Among the supermarket chains, Kroger appears to like a quarterback that wisely scampers when confronting inflation and a slow economy. Kroger has promoted aggressively, has a strong loyal program, has been able to increase their PL share of market and same store sales. All this in the face of commodity inflation and slipping tonnage. That indicates they have a shrewd pricing methodology with an assist from gas sales.

The keys for supermarkets in the near future is to study the current Kroger playbook.

Roger Saunders
Roger Saunders
12 years ago

Dave Dillon, Kroger CEO, comments are spot on. The Grocery Retail and Manufacturing side has done extraordinarily well in managing inflation over the past 24-36 months. This hasn’t been an easy process given the economy, the government’s inability to produce more accurate crop reports, and the deep uncertainty that the consumer is posturing.
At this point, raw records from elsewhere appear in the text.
# Apoptosis - fly - Micropterus salmoides (largemouth bass)
KEGG pathway msam04214
Organism: Micropterus salmoides (largemouth bass) (Eukaryotes > Animals > Fishes > other Teleostei)
Class: Cellular Processes > Cell growth and death

[Interactions and regulation (reference wiring, genes placed by orthology)]
elf2a group (elf2a, elf1, elf2b, 119902437 [ELF1_2_4]) induces expression of casp7/119914744 [CASP7]/119919358 [CASP7].
prdx4 inhibits xiap.
xiap inhibits casp7/119914744 [CASP7]/119919358 [CASP7] and traf4a.
casp7/119914744 [CASP7]/119919358 [CASP7] inhibits btf3l4/119892173 [EGD1], lmnl3/lmnb2/lmnb1, eif5 and parp1.
traf4a activates map3k5/si:ch211-1i11.3.
map3k5/si:ch211-1i11.3 indirectly activates mapk9 group (mapk9, mapk10, mapk8b, mapk8a).
mapk9 group activates jun/june/119902398 [JUN] by phosphorylation.
jun/june/119902398 [JUN] induces expression of dusp10.
dusp10 inhibits mapk9 group.
eif2ak3 activates atf4b/atf4a.
atf4b/atf4a inhibits and represses expression of xiap.
119903298 [HTRA2] inhibits xiap.
casp10 group (casp10, 119902446 [CASP8], 119902447 [CASP8], 119902448 [CASP8]) activates casp7/119914744 [CASP7]/119919358 [CASP7].
egfra/119913984 [EGFR] activates kras/zgc:55558.
kras/zgc:55558 activates braf/119882013 [BRAF].
braf/119882013 [BRAF] activates mapk3/mapk1.
The complex of stk3 + sav1 + lats2/lats1 inhibits and represses expression of xiap.
atm activates tp63.
atr activates tp63.
traf6 activates the complex of tab2 + map3k7/119911008 [MAP3K7].
map3k7/119911008 [MAP3K7] activates map2k7 by phosphorylation.
map2k7 activates mapk9 group by phosphorylation.

[Genes]
119892173: transcription factor BTF3-like [K01527]
btf3l4 (119900824): transcription factor BTF3 homolog 4 [K01527]
apaf1 (119918136): apoptotic protease-activating factor 1 isoform X1 [K02084]
boka (119901187): Bcl-2-related ovarian killer protein [K02561]
bokb (119902109): Bcl-2-related ovarian killer protein [K02561]
traf6 (119889757): TNF receptor-associated factor 6 [K03175; EC 2.3.2.27]
eif5 (119909975): translation initiation factor 5 [K03262]
prdx4 (119895066): peroxiredoxin-4 [K03386; EC 1.11.1.24]
egfra (119901961): epidermal growth factor receptor [K04361; EC 2.7.10.1]
119913984: melanoma receptor tyrosine-protein kinase-like [K04361; EC 2.7.10.1]
119882013: LOW QUALITY PROTEIN: serine/threonine-protein kinase B-raf-like [K04365; EC 2.7.11.1]
braf (119917992): LOW QUALITY PROTEIN: serine/threonine-protein kinase B-raf [K04365; EC 2.7.11.1]
mapk3 (119886325): mitogen-activated protein kinase 3 [K04371; EC 2.7.11.24]
mapk1 (119891295): mitogen-activated protein kinase 1 [K04371; EC 2.7.11.24]
atf4b (119885408): activating transcription factor 4b [K04374]
atf4a (119898630): cyclic AMP-dependent transcription factor ATF-4 isoform X1 [K04374]
119914744: caspase-7-like [K04397; EC 3.4.22.60]
casp7 (119916041): caspase-7 [K04397; EC 3.4.22.60]
119919358: caspase-3-like [K04397; EC 3.4.22.60]
119902446: caspase-8-like [K04398; EC 3.4.22.61]
119902447: caspase-8-like [K04398; EC 3.4.22.61]
119902448: caspase-8-like [K04398; EC 3.4.22.61]
casp10 (119904125): caspase-8 [K04398; EC 3.4.22.61]
tab2 (119908779): TGF-beta-activated kinase 1 and MAP3K7-binding protein 2 isoform X1 [K04404]
stk3 (119907170): serine/threonine-protein kinase 3 [K04412]
si:ch211-1i11.3 (119897276): mitogen-activated protein kinase kinase kinase 5 isoform X1 [K04426; EC 2.7.11.25]
map3k5 (119909551): mitogen-activated protein kinase kinase kinase 5 isoform X1 [K04426; EC 2.7.11.25]
map3k7 (119908660): mitogen-activated protein kinase kinase kinase 7 isoform X1 [K04427; EC 2.7.11.25]
119911008: mitogen-activated protein kinase kinase kinase 7-like [K04427; EC 2.7.11.25]
map2k7 (119899297): dual specificity mitogen-activated protein kinase kinase 7 isoform X1 [K04431; EC 2.7.12.2]
mapk9 (119888580): mitogen-activated protein kinase 9 isoform X1 [K04440; EC 2.7.11.24]
mapk10 (119915031): mitogen-activated protein kinase 10 isoform X1 [K04440; EC 2.7.11.24]
mapk8b (119915573): mitogen-activated protein kinase 8 isoform X1 [K04440; EC 2.7.11.24]
mapk8a (119917030): mitogen-activated protein kinase 8 isoform X1 [K04440; EC 2.7.11.24]
jun (119901002): transcription factor AP-1 isoform X1 [K04448]
119902398: transcription factor AP-1-like [K04448]
june (119915034): junE proto-oncogene, AP-1 transcription factor subunit [K04448]
xiap (119889051): E3 ubiquitin-protein ligase XIAP isoform X1 [K04725; EC 2.3.2.27]
aifm1 (119895094): apoptosis-inducing factor 1, mitochondrial isoform X1 [K04727; EC 1.-.-.-]
atm (119882548): serine-protein kinase ATM isoform X1 [K04728; EC 2.7.11.1]
tspo (119886747): translocator protein [K05770]
mfn2 (119904959): mitofusin-2 [K06030; EC 3.6.5.-]
atr (119910400): serine/threonine-protein kinase ATR isoform X1 [K06640; EC 2.7.11.1]
lmnl3 (119890351): lamin L3 isoform X1 [K07611]
lmnb2 (119901306): lamin-B2 [K07611]
lmnb1 (119914511): lamin-B1 [K07611]
zgc:55558 (119886647): zgc:55558 [K07827]
kras (119893343): GTPase KRas [K07827]
rhot1a (119888417): mitochondrial Rho GTPase 1-A isoform X1 [K07870; EC 3.6.5.-]
rhot1b (119899239): mitochondrial Rho GTPase 1b isoform X1 [K07870; EC 3.6.5.-]
119903298: serine protease HTRA2, mitochondrial-like isoform X1 [K08669; EC 3.4.21.108]
119904122: cytochrome c [K08738]
119912565: cytochrome c [K08738]
lats2 (119904473): serine/threonine-protein kinase LATS2 [K08791; EC 2.7.11.1]
lats1 (119908922): serine/threonine-protein kinase LATS1 [K08791; EC 2.7.11.1]
eif2ak3 (119910044): eukaryotic translation initiation factor 2-alpha kinase 3 [K08860; EC 2.7.11.1]
elf2a (119888877): ETS-related transcription factor Elf-2a isoform X1 [K09428]
elf1 (119889006): ETS-related transcription factor Elf-1 isoform X1 [K09428]
elf2b (119899703): ETS-related transcription factor Elf-2b isoform X1 [K09428]
119902437: ETS-related transcription factor Elf-1-like isoform X1 [K09428]
traf4a (119882582): TNF receptor-associated factor 4 [K09848]
tp63 (119901157): tumor protein 63 isoform X1 [K10149]
birc6 (119917322): baculoviral IAP repeat-containing protein 6 isoform X1 [K10586; EC 2.3.2.23]
sav1 (119910241): scaffold protein salvador [K16686]
si:dkey-32e23.4 (119891094): dynamin-1-like protein isoform X1 [K17065; EC 3.6.5.5]
119893569: dynamin-1-like protein isoform X1 [K17065; EC 3.6.5.5]
119918488: dynamin-1-like protein isoform X1 [K17065; EC 3.6.5.5]
dusp10 (119893006): dual specificity protein phosphatase 10 [K20216; EC 3.1.3.16, 3.1.3.48]
parp1 (119909255): poly [ADP-ribose] polymerase 1 [K24070; EC 2.4.2.30]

Likely, it is not a matter of IF we will face deeper and broader inflation, it is a matter of WHEN. The actuarial scientists would tell us we should look at the late ’70s when the U.S. last experienced stagflation, and then hyper-inflation. This time, the debt loads are on the federal, state, and local governments. Those folks will behave poorly to cover their “spending sins” — the bond market will get goofy and some taxes will get changed around to fund the deficit.

What private enterprise will have to do is:

1. Retailers and Manufacturers will find it beneficial to collaboratively work closely together
2. Attention to “distribution” will take on a larger role in the marketing equation
3. Physical plants (stores) will have to become more efficient
4. Retailers will have to be disciplined in keeping the merchandising cycle aligned with product movement in a tight fashion — waste and spoilage has to be drilled out — inventories have to be in order
5. Retail managers will have to lead groups of associates and help them understand what is taking place, and why it needs to be done — and then, seek those associates’ help in controlling the INFLATION that is ringing about them
6. Understand that the consumer has figured out how to, and will, trade down. The consumer is still deleveraging

We’ll call it the “Best of Times and the Worst of Times.” The winners will be organizations, like Kroger who are maintaining discipline in their business.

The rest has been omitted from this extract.